Она повернулась к Хельмару:
— Не так ли?
— Да!
— Он остался там приблизительно на пять недель. Корабль был на ремонте.
— Речь шла о «Золотой Лани», — сказал Парсонс. Он начинал кое–что понимать.
— Корит прибыл туда и… они убили его. Стрелой. Ее глаза утратили блеск.
— Нужно, чтобы она отдохнула. — Прошептал Хельмар. Он кивнул охранникам, которые бережно вывели ее из зала. Странный проект думал Парсонс. Преобразовать прошлое. Вернуться в Калифорнию отыскать Дрейка. Убить его, чтобы заставить исчезнуть первого Англичанина, который колонизировал Америку. Они, очевидно, испытывали ненависть ко всем белым.
— Один вопрос, Лорис, — она кивнула головой, — изменится ли ход событий и как? Может ли смерть Дрейка повлечь за собой наше исчезновение?
— Мы стараемся учитывать все парадоксы времени. Еще когда был жив Корит проводились эксперименты в прошлом с целью определения влияния возникших изменений на будущее.
Она на секунду задумалась.
— Ясно, что общая тенденция лет природы в упорядочении самих себя. Далекое будущее предсказать невозможно. Бросьте камень в воду — небольшое волнение и все. Чтобы что–то изменилось, мы должны убить как минимум 15 основателей персонажей истории. И даже в этом случае европейская цивилизация не рухнет. Фундамент останется. Будет изобретен телефон, автомобиль. Родятся и будут творить Шекспир и Вольтер. В этом мы уверены.
— Не слишком ли это самонадеянно?
— У нас есть доказательства, которые говорят о том, что те кто жил до этого момента, будут жить и после него. Просто изменится их статус. Изменится история 16 века, 17 века, но уже не так значительно, а 18 и 19 века практически будут такими как и должны быть. В то же время, — ее голос стал твердым, — мы трижды были в прошлом и ничего не сумели изменить. Проблема в том, что мы изменяем настоящее. Она в том, что мы вообще ничего не можем изменить.
Понемногу странная теория формировалась у него в мозгу. Прошлое уже было кем–то изменено. Они были простыми наблюдателями, не в силах ничего поменять.
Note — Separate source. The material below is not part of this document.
Paper: PMC8058430
Source: Rummagene, which extracts columns of genes from supplementary tables. Genes are given as human symbols even where the study used another organism, and not in the table's order.

Column: Data_Sheet_1.docx-1-Nearest_gene
Caption: larger absolute values for exploration (The detailed information of 38 SNPs was shown in **Supplementary Table 2**)  Click here for additional data file
Genes (28): CYRIB, DYRK1A, C5orf24, UBAP2, MIPOL1, MED12L, RPS6KL1, FBRSL1, ASXL3, SCAF11, UBTF, VAMP4, MEX3C, CAB39L, RIMS1, SPTSSB, PAM, BRIP1, KCNIP3, CLCN3, GBF1, FYN, TRIM40, NOD2, MBNL2, FCGR2A, CD19, CHRNB1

Прошлое было обычным. И в то же время его уже изменили. Никто, ни Лорис, ни Корит, этого не заметили. Он вспомнил гравюру с изображением Френсиса Дрейка, которую видел здесь в Логове. Если убрать бороду и усы. Это может быть портрет Стенога.
По опущенному канату он начал спускаться с утеса. Место было выбрано удачно, сидящие в лодке не могли его видеть. Встав на песок, он внимательно огляделся вокруг. Никого. Внезапно на него обрушился град мелких камней, перемешанных с сухой листвой. Слева показалась шлюпка. Джим ничком бросился на землю. Однако было поздно, его уже заметили. Дрейк и двое его людей приближались к нему. Джим уже ясно различал черты лица.
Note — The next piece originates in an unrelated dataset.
Column: 18_2022_4355_MOESM3_ESM.xlsx-CCM3neg_vs_CCM3pos_mono-cult-Significantly_deregulated_genes_CCM3_negative_vs_CCM3_positive_in_mono-culture
Caption: Supplementary file3 (XLSX 764 KB)
Genes (1694): RAB3IL1 DHRS2 POSTN FZD2 ARHGAP27 KCNJ12 MPP4 PLEKHF1 LPXN UTRN PNMA2 THEM5 HYAL2 POPDC1 CRISPLD2 SHFL AQP3 RRM2 NEK11 ZNF726 MARCHF4 BIK NBEA SEMA3A GIMAP6 KLHL24 LRATD1 NAGS SDR42E1 APOL3 XAF1 SLC29A4 LRRC3 SKA1 ADGRB2 ZYG11A SLC2A10 TSPAN13 ANKRD44 TSPAN2 TNFRSF8 ADAMTS9 PCSK6 PARD6G CRACR2B ATP8A1 TUBA8 SORL1 GATA6 NRIP3 DISP2 CPE TRIM34 AQP1 TUBB2B PIP4K2C ZG16B KIF26B PGM5 VWDE IRS2 CLIP3 SLC6A9 CD274 CABP4 CFD OAS1 SLC1A4 CECR2 PDIA2 SDC3 TUBG1 SCNN1A KLF8 FAS GPRC5D PARD6A DSEL TMEM200A BCL2 DNAAF11 CCNJL IL16 PMM1 GALNT16 SSPN IRF1 DOCK11 SPINT2 ACAD11 POU4F1 WARS1 GALNT12 MTARC2 SLC8B1 CD83 TRIM25 SV2A ZC4H2 NLRP2 CXCL2 FAM78B C19orf33 ALOX5AP B3GNT9 PLEKHA4 ZNF219 OCIAD2 DYNC2H1 KCNK6 AMTN FAM110A PKDCC KCNG1 ADAMTS4 PDE7B SLITRK4 RAB3IP GDF6 CDCP1 SIAE CXADR DNM1 SLCO2A1 B2M GOLGA7B VWCE SAT1 GDPGP1 SYP BIRC5 TMT1A SH2D2A JPH4 UNC13A ATF7IP2 EHHADH MELK EPB41L3 EDA DOCK2 ROBO1 SDK1 ITGB2 FAM111A TMEM52 OAZ3 PTPRS BEGAIN DIRAS1 TOX2 UNC13D SAMD13 TNFSF10 E2F1 CORIN PNPLA4 SCAMP5 RGL3 NPR1 FIGN TMEM163 TSPEAR KANK3 TOM1L1 SHROOM3 GIMAP7 ZC2HC1C SPINT1 CCDC152 ASPHD1 COL12A1 CALCOCO1 PTGS2 LRRC17 RAB11FIP1 SPC25 FMOD DPYD VWA5A MGARP KAT2B HAS3 PARD6B S100A1 KRT7 IFITM3 MMP19 GRIK4 SERPINE1 SEZ6L2 CADM3 BEND6 ZNF471 PSMB8 FGFR3 ACE KISS1 LIN7B XG ICAM5 MROH8 COL4A1 DIP2C KCNMB4 PAX8 TSC22D3 SMTN C1QTNF6 CFP TMEM38A ANKHD1-EIF4EBP3 CXXC5 SOX13 MST1R UCP2 TEK SERPINB2 FAM167A ACSL5 ITSN1 NUDT17 TMIE TFPI2 SMOC1 ARHGEF3 FANCB C6orf141 SLC9A7 PSORS1C1 FAM81A ENC1 CHRNA7 HOXA3 STC1 WNT10B PLA2G4A SPOCK1 NHERF2 GPRIN1 PHTF2 MCM8 PRKG1 TAPBPL IL33R DCBLD1 PDE4A LYVE1 ORAI3 FUT4 ZNF239 AKR1C3 COL6A2 SIGLEC16 TMEM121B S100A6 FAM167B CDK14 WHRN MSX1 SLC4A3 FLT4 CREB5 PLPP7 TFF3 TSHZ3 SPRY4 CASP1 SALL2 SYTL1 N4BP2L1 CHSY3 NRXN3 EMCN RASSF2 ITGA1 CCDC85A NHSL3 SSBP2 DLL3 MME RGS7 MYCBPAP CDH4 SPTA1 STAC LACC1 CST4 FBP1 NCF2 MINDY4 CST1 ANKRD1 PTPRE OVGP1 DPEP2 MYOZ2 DIO2 CES4A LHX6 SLIT3 FRMD3 PTPRM GPR85 SORBS2 GMFG CEP70 SLC30A4 MAGEE1 TLNRD1 GIMAP4 POLR1G CRISPLD1 EPN3 ARHGAP33 EID3 SLC16A9 TRIM22 SHROOM4 EDIL3 MPP2 MLLT11 CCDC68 PHF11 ABCC3 RANGAP1 FLI1 IFIT2 ZFP36 PCDHGA10 TNFRSF12A IFITM1 KLF11 GDPD5 SESN1 TNXB S1PR3 LBH EFNB1 SH2D1B ADGRL1 DZIP1L PANX2 SLC46A3 CSRP2 APLNR ERFE CAP2 CTSS GPR68 CXCL5 VSIR SLC22A17 HOXB8 INPP4B ZNF185 INSYN2B LTF LPCAT1 FER1L6 CYP27A1 TUBA1A SAPCD2 MYBL2 AURKB PEX11G ERCC6L CORO1A PLLP ACER2 H2BC21 ADISSP SLC15A3 DHRS9 DNAI4 RNFT2 DCLK1 USHBP1 MYLK STAMBPL1 KLF15 SEMA4F BCAS4 KIF26A PDXP MT2A KCNS1 IPPK CST2 PROS1 SH2D3C DCHS1 CYBA NRG1 PRKAA2 DLG5 ADRA1B KCTD16 NYAP1 ST8SIA6 AGPAT2 GLIS3 RAMP2 DAW1 UBE2S MATK VPS37D IFIT3 HMCN1 NUTM2A KRT8 GLDC CARHSP1 TXLNB RAB11A LGALS3 RENBP ZNF503 RHOD FBXL16 SCNN1D MEGF11 PDGFRL GPC2 USP2 AFAP1L1 PDE4D PKP2 RNF144A FZD1 TGFBI ECHDC3 ALDH1A1 STK32C TMEM47 ZNF594 AOX1 FAM110D SEMA6D CXCL6 ATG9B KLF2 MEF2C ASNS TUB PCSK5 PLAC8 KCTD12 CCDC85C SPINK5 GPR37 ROBO2 LYPD5 EFNA1 PLAT THBS2 GIMAP1 TSPAN7 SMKR1 DNAJC12 PPP1R13B GPAT3 SULT1A1 NBPF4 CDKN1C BPGM ARSG TMC7 CSRNP1 TUBA4A TMTC2 INHBA OAF CLTCL1 MAP2 INMT CASTOR1 BATF2 MAP1A TMSB15B PDE3B MOV10L1 GBP4 DLC1 GIPC2 MYO5C PTPRU SOX8 WNT9A SLC7A8 GFOD1 SLC1A5 KCNMA1 CCDC13 ADAMTS10 PAIP2B ZNF665 TNS2 LAMC2 KRT80 GDF7 ICAM1 TENT5C FOXA1 HHAT SCML1 PDE1C RNASE1 SHISA3 FOS TNFRSF19 CACNA2D2 TPD52L1 RAPGEF4 E2F7 ARL9 KCNN3 CHPF HLA-DMA TFAP2E ZNF365 RIPK3 OLFML2B MATN3 RIMS1 DRAXIN HLA-C FCHO2 LRATD2 ZNF347 MAPRE3 ADAMTS17 COL5A1 PALLD CKS2 FIG4 TRIM2 NRK PAQR8 TSPAN12 CERT1 PBX1 MDGA1 DCBLD2 COPZ2 IQGAP2 ENPP1 CAMK2D TENT5A BRSK2 TSPAN9 KCNIP3 KITLG ALDH3B1 DNAJC22 MYOM3 TM4SF1 SCUBE1 MTLN BTN3A2 SULT1A2 LIMS2 PSAT1 HOMER2 TIGD7 IFIH1 FGF2 RNF152 MLPH LPAR6 GCNT1 SCARA3 ISL1 H2AC6 EXO1 LIMCH1 CORO6 ZNF785 HYAL3 SLC14A1 FBN2 CELSR2 LPAR5 PLCB2 MT1A ARHGEF25 RAET1E TMEM150C CCM2L TTLL7 NAALADL2 ABLIM2 HTR1B CDH2 GNA14 ITM2C CLMN NDRG1 WDR45 TGM4 MATCAP2 VWA1 PCDHB14 TNNT1 RORA SEMA4B CCDC134 FAP GGT7 PFKFB3 TNFRSF14 DPYSL3 PIK3C2B CFI SLC22A23 STING1 DEPDC7 WNT3 NRP1 ULBP2 GALNT18 ASB1 MPZL2 SMAD7 SLC7A14 LOXL1 RBPMS2 PDK4 ZNF541 RASA4 RAB36 RNF125 C11orf91 PITPNM1 MYRIP TLR1 PPP2R3B SDC2 CIB2 TTC9 NXPH3 SDC1 IFITM2 ISG20 VAT1L LYZ HBEGF ZNF853 RNF24 SLC7A11 IRAG1 ZDHHC23 ABLIM3 ACSS1 GIPC3 CRACD SLC44A5 ARHGAP30 CDH11 CALML4 CDHR1 CD79B TENT5B EME1 SULF2 SHC2 MELTF QPCT DIPK2B RESF1 RIMS2 ATOH8 FILIP1 ZNF462 RAB40A DGKA CAND2 UBE2C COCH PTK2B SH2D5 ARHGEF40 GLI2 TSPAN18 PDE6G TTC39A CDH12 CRTAC1 NOVA2 RNF121 GPR162 YIPF5 POFUT2 PVR NKAIN1 PCSK9 UCN CXCR4 TNFSF15 KCNG3 GABRP ADAM12 AGMO ADRB2 KIAA0825 DENND2D P2RY2 FAXC CD109 GALNT2 PRSS12 ADM2 PCDHGA12 BAMBI ASB14 TMEM140 RSPO3 AHRR TCIM TRIP13 CSGALNACT1 IRF6 TBXA2R P4HA3 GRK5 SLC39A8 SH3BP5 RILPL2 RP1L1 H2AC11 MAF KSR2 OAS2 FST CDC45 ALS2CL ZNF695 CD53 PFKP NID1 ATP8B2 ATL1 TSC22D1 PCDHGB7 PSMC3IP CCL20 PAPPA SNAI2 CPA4 DHH TP53INP1 NOG CFB UBA7 ABI3 PTP4A3 MITF LRRC8E RNF150 FAM3D ITGAV CNTNAP3 CIMAP1B MN1 ELOVL4 PRDM8 ADGRA2 TAP1 TMEM37 FOXO3 ARMH4 FOXL1 SHANK1 THSD1 ZNF175 PXYLP1 SLC12A6 MCTP1 WNT7A FSBP DACT3 LRRC4 NINL CCDC146 SLC8A1 PDE5A RAB13 GBX2 MFAP2 DPF1 ZMAT1 HDAC9 ABCB1 NEBL BMERB1 BCL2L12 MANBA HOPX FSD1 GABBR1 PKP3 IL6R ANG PPFIA3 CAMK1D NR5A2 ARHGAP44 CYYR1 IGFBP5 BMF AIF1L MAPK13 IGSF3 GNGT2 ACRBP SPRY3 GPAT2 RAI2 ACOX2 NEIL1 PTTG1 GLIPR1 EPCAM MLANA KLHL13 PIEZO2 CPXM1 CHST3 HID1 EPB41L5 TLL1 BDNF HCRTR1 MOK CD33 ZNF366 PCDHGA7 NOTCH3 SCHIP1 IER5 DNASE1L3 FN1 IL1A LDB2 DDX60 SYT9 NDN ENTPD7 RIMS3 ADCY7 EPB41L4A PARP14 GSTM2 CARD14 RFX2 SERPINB1 CYP3A5 NALF1 CLYBL SNN NKX3-1 ANGPT2 RNF145 PLCD3 SNX32 ELMO1 BHLHE41 PPL LRRC61 PLAAT4 LINGO1 GADD45B LEPR CD59 PINLYP NOS3 KLF9 HHIP GNAL VDR EFNB3 GRK3 SACK1H NOXA1 NRN1 FAM107A FBLN5 PODXL AUTS2 ASPNAT LOXL4 ADAMTS18 PLAC9 COL9A3 TMEM45A RFX3 RIPOR2 GADD45G RAB3C CFAP161 MYO7B BLK SHC3 EPOR CABLES1 SECTM1 DNAJC5G RAPGEF5 MTMR11 WNK4 ARHGEF4 ZNF630 SPAG16 ZNF750 KLF4 FOSB BTG2 CYB561 DDX60L SH3TC2 ARSI LRRTM2 MFSD2A COL8A2 MAST1 BCKDHB WDR86 AK4 CPS1 RND2 LAYN MOB3B MKNK2 NUPR1 TMEM156 GMPR P2RY1 CD55 WNT2B POPDC3 HSPA4L ATP1A3 CATSPER1 SAMD9 MRC2 LYRM1 SIK1 ALPK3 ITGA6 NID2 RAB3A KIF21A WDR62 TCF7L1 NT5E ADGRF5 PARP9 ACCS CEBPD PLXNA4 NAV3 MGST2 PDE3A HLA-B CCDC3 MAPK8IP1 ZNF568 TM7SF2 HOXB9 KDR LOXL2 SLC52A3 MT1G GUK1 GPRC5A BMP4 CRP LRIG1 RHOF PRRX2 ANGPTL4 CGN CCNA1 THSD7A HLA-F CC2D2A PHGDH CREBRF FBLN7 CD47 TRERF1 C12orf75 AK9 CKB ZSWIM5 REEP2 PTPN22 PLPP3 APOL4 PPM1H HES4 PLEKHA6 GBA2 SPDL1 RAB3B GIMAP2 MYBL1 SMAD6 TMEM82 MALL BATF3 PTPN13 SLC7A2 RCOR2 ANK1 VGF ZNF516 PLA2G5 CERKL TPM1 NF2 EBF4 CRNN DKK3 SPC24 EPB41L4B GSAP CCND2 BASP1 SERPINE2 DUSP9 TOX F2RL1 CA13 TBXAS1 BTN3A1 BGN RPH3AL RHOBTB3 IFI27L2 FREM3 UBASH3B KCNS3 ZFYVE28 ITGA4 BMP2 IL3RA APOL1 CD34 PCDH12 MYADM TMCO4 MXRA8 DPF3 HEY2 ABRAXAS1 PHF19 BMI1 KIF19 LITAF FLT3LG PDGFC ETV7 VCAM1 NR2F1 ST6GALNAC1 GSN ELOVL6 PCSK1 LAMP3 STARD4 EGR1 MYO7A GTF2IRD2B KIT RGS5 KCNA6 RASL10A GCOM1 CMKLR2 PHLDB2 PLD1 CD40 HOXA4 PDE2A ITGB4 MICAL2 FAM163A JDP2 ANGPT1 S1PR1 TMEM71 CHST1 PTH1R MAOA CXCL8 CHST6 AMH ADAMTS12 ELL2 ITGA3 GTSE1 DYNLT5 LMCD1 H2AC20 S100A4 MR1 TLR3 LCN6 NCAPH HYI UBE2L6 ANO1 EPHA5 MYL9 NLGN1 RHPN2 RNF212 SNAI1 LTB KIF12 CHRNA6 INTS6L ST6GALNAC3 TMCC2 SLC44A4 TMEM273 HEY1 SALL4 PPM1F ABCA1 SULT1E1 PRR16 CLIC2 SEMA3G RASGRP3 MERTK SELPLG FGFR4 HSD3B7 CDC20 ZNF253 THBD TRABD2B SPOCD1 TAGLN ODAD2 SLC25A34 CAVIN2 ZNF93 EFR3B COL4A6 ETNK2 GIMAP8 KLHDC1 PLEKHA5 H2BC15 CCBE1 CALCRL BEX1 LMO7 LRRC32 GSDMC CPNE7 RBP5 OBSL1 PLSCR3 HLA-G ALDH1A2 ZNF43 SYNE3 EVA1A SSTR5 BDH1 CFAP97 LMO2 H2BC5 CCNB1 TSPAN1 NTN1 EBI3 CLDN1 DTX3L CEND1 MMP1 SLC27A3 TNFSF12 HSD17B2 A2M SLC16A6 PLOD2 PLPPR3 SERPIND1 CYP2U1 JAK3 CCDC81 PSTPIP2 GOT1 LARGE1 MAN1A1 DPP4 CCDC136 SPAG1 SP8 GREB1L NMNAT2 TM4SF18 SPHK1 FAM107B ARHGEF37 DNAAF3 GALNT10 SH2D4A EIF4EBP3 HBQ1 PI16 APOBEC3D FAM221A ATP7A ANXA3 PATJ TRIM54 B4GALT5 MMP17 CLCN4 LPCAT4 AMPH MAP9 ZNF703 ARMCX2 ACTN2 CARD11 BMPR1A TCEA3 ARHGAP32 MARCHF9 SPAG5 CEP72 KLK1 SLC6A15 PSMB10 TNFSF9 PRSS3 CHST15 GRB14 SNRPN PPM1K TFEC TUBB2A GABBR2 MAFB APBA1 TP53I11 EPHA4 MMP25 ANKRD24 ADRA1D C2CD4D SLC12A8 ADGRL2 LYPD1 ABCA8 SLC45A4 CAMK2N1 TCN2 NACAD SYNGR1 TUBB4B LAMC3 JHY IFI16 NDRG3 SH3RF2 DST TMEM35A SLC12A2 TARBP1 GAS2 ZNF519 FZD3 DGCR6 ST3GAL5 HEG1 RUNX1T1 CEACAM1 WRAP53 PLEKHG1 ZFP28 RHOU BTN3A3 ZNF525 SGCE ULBP3 LTBP1 MST1 TLE2 CCDC74A APOB SHISA2 FCGR2A PCDH10 IQGAP3 ULBP1 TCF7 SSTR1 NEXN GIMAP5 APCDD1L NEB ARHGEF16 GLIS1 SEMA3B MYLK4 ACP5 REPS2 VCAN EPS8L2 KIF5A ITGB3 SLC25A21 MMP10 FBLL1 S100A3 ACAP1 BEX4 SPEF2 SH3KBP1 PLA2R1 NPAS1 ABCA6 CTSH DLL1 EDA2R NIPAL3 NOTCH4 ZNF467 GPR137C KAZN TNIK ANO4 HS3ST1 FMN2 LTBP2 GCH1 SEPTIN1 PIMREG MBOAT2 TNFRSF25 LRRC75A MEF2A DMD NPTXR LRG1 PLCL2 APOL6 FGF5 DBF4B ADPRHL1 DOC2B EMP2 SAMD9L SPNS2 TMEM200C SRRM3 ARC TECPR1 TMEM117 HJURP SDSL NEDD4L MACROD1 SIGLEC11 TNFAIP2 SH3BP4 CASP8 VWF APLP1 CCDC69 COX7A1 ESPN CRMP1 ITPR3 HYAL1 F11R HERC6 ASS1 CD14 GPR17 SFMBT1 TMEM229B SELL PPP1R16B HSBP1L1 ZNF436 SHF CTHRC1 HOXA13 ABTB2 PLA2G6 SPRY1 GP6 NCOA2 DRC7 KCNN4 RTN4 KREMEN1 GPC1 NUDT7 ADRB1 ZBTB46 OSBP2 SPTLC2 KCNQ5 NMI MT1F IFI27 IGSF8 CMKLR1 STARD8 CD163L1 DIAPH3 MAL2 PLEKHA2 PMEPA1 MCM10 RELN FSTL3 EML6 DUSP10 IQCK CARMIL2 SPECC1 MUC1 MYEOV C21orf91 CCDC9B NIPAL2 NQO1 BFSP1 KBTBD11 CFAP251 RGS20 STC2 MSANTD3 PPP1R14A GAREM1 ANO2 TPBG ZFP92 LGALS3BP AKR1C1 LRRC2 MSX2 MGAT5B BACH2 ARHGDIG KLF3 DKK1 AKAP19 MYL4 C1QTNF1 S1PR4 GREM1 E2F8 GBP2 STK26 A4GALT RUNX1 C1orf115 EVI2A ADAM11 CCL2 SLC7A5 F2RL2 CARMIL1 AURKA TRAF1 JUNB HLA-E PRPS2 DGAT2 ACTA2 SIX2 EPHX4 TCP11L2 TRIM69 SOX17 LRCH2 ABCG2 GJC2 C1QL1 GCKR GOLGA8A TRO IL33 PXDN PKD1L1 TBC1D15 NOSTRIN DYSF RND1 LCP2 LRP1 ARHGAP4 PDE6B SARM1 PIK3C2A ADCY4 CNKSR3 SEPTIN5 CADM4 ASB13 B4GALNT1 MEST INKA1 IL6 NNAT KATNAL2 ADPRH RTN4R AVPR2 ELFN2 KIF18B FBN1 APOBEC3C TEAD3 GALNT14 LRRCC1 B4GALNT4 UBD PTGS1 OSMR FTCDNL1 PODN IGFBP6 ASRGL1 SLC2A11 ZDHHC11 B3GNT8 RNASE6 ARRB1 MYOM2 C3orf18 NRCAM TMEM240 AKR1C2 NBPF3 PCDH7 ID1 C19orf73 NT5DC1 ID3 GALNT15 EFNA2 P3H2 SLC35G1 PAK1 FOXC2 STON1 ISOC1 HIPK3 MYO15B TERT ZNF277 DTX3 MPV17L IRF2BPL DGLUCY LRRC7 ZCCHC2 ZCCHC18 CLU EHBP1L1 NGEF ATG16L2 NOVA1 LGALS9 SAMD14 PLA1A CLEC12B IER5L SP6 CAV1 TBC1D2 NUTM2D DSE C2CD4C DENND6B GPR160 CTSL B3GALNT1 C19orf81 MFSD6 ZC3H6 TPPP3 KCNAB3 PXDC1 F2RL3 ECM1 SMO NSG1 CELF2 FAM174B GRAMD2B KBTBD8 ARHGAP28 ZNF438 ROPN1L DNAH2 DTX4 TRNP1 SH3BP1 TMEM106A PDZD2 PPP2R2C ST8SIA4 ZNF737 DEPTOR FCN3 DRC12 ABCA3 MB21D2 RHPN1 INA CD69 THSD4 BST2 MINDY2 CD70 CLDND2 SPMIP8 PSMB9 ZNF704 GPR132 CENPI PIK3CG BST1 PTPRR EXOC3L1 ERC2 VSIG1 SQOR TGFB2 ARL11 STPG1 MYO1B FAM89A ITM2B C1orf198 FOXF1 NFATC2 NUDT6 EMILIN3 MGAT4A NINJ2 PLPP4 TRPC4 ARL4C FZD8 SGK1 KDELR3 SKAP1 HSPA12B PTK7 OTOGL DDX39A CCDC190 MTARC1 PER3 TMOD1 SFRP1 GCK DTNA CRACDL PTPRN2 PKP1 ME3 NT5DC2 VAMP8 AMN IGSF23 HSPB8 NEGR1 ITGA10 SSC4D FRMD5 PURG NOL4L GPRC5B ADAM15 SYT7 FEN1 PABPC4L FES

— Стеног! — приподнимаясь воскликнул он. Троица остановилась. Парсонс встал и сам направился к ним.
— Стеног, я не могу ошибиться, это вы. Надеюсь и меня вы помните?
Бородач улыбнулся.
— Ну как же! Доктор Парсонс. Вас все–таки извлекли из корабля. Мы это предвидели. Убитый шюпо, два неизвестных трупа в разбитом звездолете… Впрочем, не ожидал вас здесь увидеть.
Он засмеялся.
— Почему вы смеетесь?
— Идите туда, — Стеног махнул рукой в сторону скал, — найдите того, кто хочет меня убить. Я подожду.